What lines of the material below hold the string "Protein"? Copy them out.

+++

# Protein translocation > chloroplast > outer envelope TOC translocation system > receptor GTPase (Toc33/Toc34)

Organism: Erigeron canadensis
Source: MapMan bin assignment (PLAZA 5.0)

Genes assigned to this bin (2):
- ECA248G3469
- ECA233G4092

Identifier: 23.1.2.3
Parent terms: is a Protein translocation > chloroplast > outer envelope TOC translocation system
LOC107804555, LOC107823306, LOC107773422, LOC107764507, LOC107802109, LOC107762922, LOC107778467, LOC107829050, LOC107816623, LOC107825165, LOC107814144, LOC107825851, LOC107792168, LOC107796451, LOC107791919, LOC107758914, LOC107775565, LOC107809569, LOC107813457, LOC107763135, LOC107827618, LOC107806998, LOC107768428, LOC107786426, LOC107796783,
LOC107805983, LOC107810997, LOC107782170, LOC107818221, LOC107768796, LOC107803471, LOC107782607, LOC107828089, LOC107789711, LOC107816743, LOC107817634, LOC107773401, LOC107778336, LOC107770769, LOC107809156, LOC107760597, LOC107816354, LOC107792828, LOC107789695, LOC107831174, LOC107819100, LOC107832272, LOC107799007, LOC107761690, LOC107798844,
LOC107805828, LOC107808890, LOC107804177, LOC107810110, LOC107772674, LOC107778830, LOC107813442, LOC107818766, LOC107764137, LOC107832412, LOC107830930, LOC107763152, LOC107782977, LOC107801587, LOC107790053, LOC107789824, LOC107811110, LOC107807117, LOC107826558, LOC107825700, LOC107814765, LOC107774045, LOC107785381, LOC107761468, LOC107791246,
LOC107797225, LOC107794211, LOC107814734, LOC107786003, LOC107800775, LOC107768996, LOC107761282, LOC107806337, LOC107782408, LOC107809345, LOC107793248, LOC107760951, LOC107795963, LOC107823061, LOC107786983, LOC107812820, LOC107766037, LOC107824285, LOC107802226, LOC107780315, LOC107811394, LOC107824837, LOC107814488, LOC107797231, LOC107781418,
LOC107759553, LOC107787760, LOC107805361, LOC107768422, LOC107764130, LOC107808696, LOC107779114, LOC107797929, LOC107771184, LOC107770406, LOC107815528, LOC107759259, LOC107790575, LOC107807437, LOC107797462, LOC107818798, LOC107795761, LOC107807564, orf118, LOC107766256, LOC107827442, LOC107774136, LOC107825833, LOC107831667, LOC107767939,
LOC107821936, LOC107761696, LOC107809504, LOC107804451, LOC107759931, LOC107789437, LOC107777923, LOC107786380, LOC107794835, LOC107791561, LOC107815864, LOC107788855, LOC107793189, LOC107802621, LOC107773614, LOC107822351, LOC107763578, LOC107794735, LOC107770687, LOC107776104, LOC107807438, LOC107783646, LOC107791099, LOC107810887, LOC107806446,
LOC107822813, LOC107812531, orf159b, LOC107781408, LOC107809823, LOC107807799, LOC107808505, LOC107773570, LOC107768853, LOC107809988, LOC107794213, LOC107794130, LOC107810689, LOC107799684, LOC107765266, LOC107769314, LOC107825028, LOC107780089, LOC107792590, LOC107786456, LOC107797278, LOC107831015, LOC107788554, LOC107777330, LOC107762039,
LOC107773555, LOC107829859, LOC107777146, LOC107765954, LOC107779104, LOC107807305, orf162, LOC107811641, LOC107793013, LOC107813794, LOC107824572, LOC107789593, LOC107788506, LOC107811950, LOC107817204, LOC107785108, LOC107826379, LOC107775943, LOC107820564, LOC107806121, LOC107779151, LOC107763518, LOC107763613, LOC107783335, LOC107796499,
LOC107808149, LOC107805336, LOC107794937, LOC107822229, LOC107769864, LOC107794593, LOC107761418, LOC107775765, LOC107828628, LOC107787120, LOC107789466, LOC107795537, LOC107762572, LOC107778352, LOC107776663, LOC107798649, LOC107804034, LOC107781226, LOC107813646, LOC107807761, LOC107776776, LOC107808541, LOC107782755, LOC107827864, LOC107802375,
LOC107823761, LOC107798041, LOC107830771, LOC107776044, LOC107830686, LOC107827749, LOC107781420, LOC107771357, LOC107768797, LOC107828644, LOC107812946, LOC107807587, LOC107790192, LOC107797556, LOC107806669, LOC107822897, LOC107773479, LOC107781872, LOC107804874, LOC107792121, LOC107776158, LOC107799670, LOC107817380, LOC107802469, LOC107808203,
LOC107818316, LOC107815890, LOC107815186, LOC107791003, LOC107824614, LOC107764623, LOC107824871, LOC107761511, LOC107810401, LOC107763424, LOC107820090, LOC107817423, LOC107779576, LOC107781322, LOC107776242, LOC107793929, LOC107813732, LOC107809186, LOC107772310, LOC107786848, LOC107780272, LOC107779927, LOC107783919, LOC107795943, LOC107772002,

+++

■ **FINISHED TASK**:
# Protein translocation > chloroplast > outer envelope TOC translocation system > receptor GTPase (Toc33/Toc34)
Parent terms: is a Protein translocation > chloroplast > outer envelope TOC translocation system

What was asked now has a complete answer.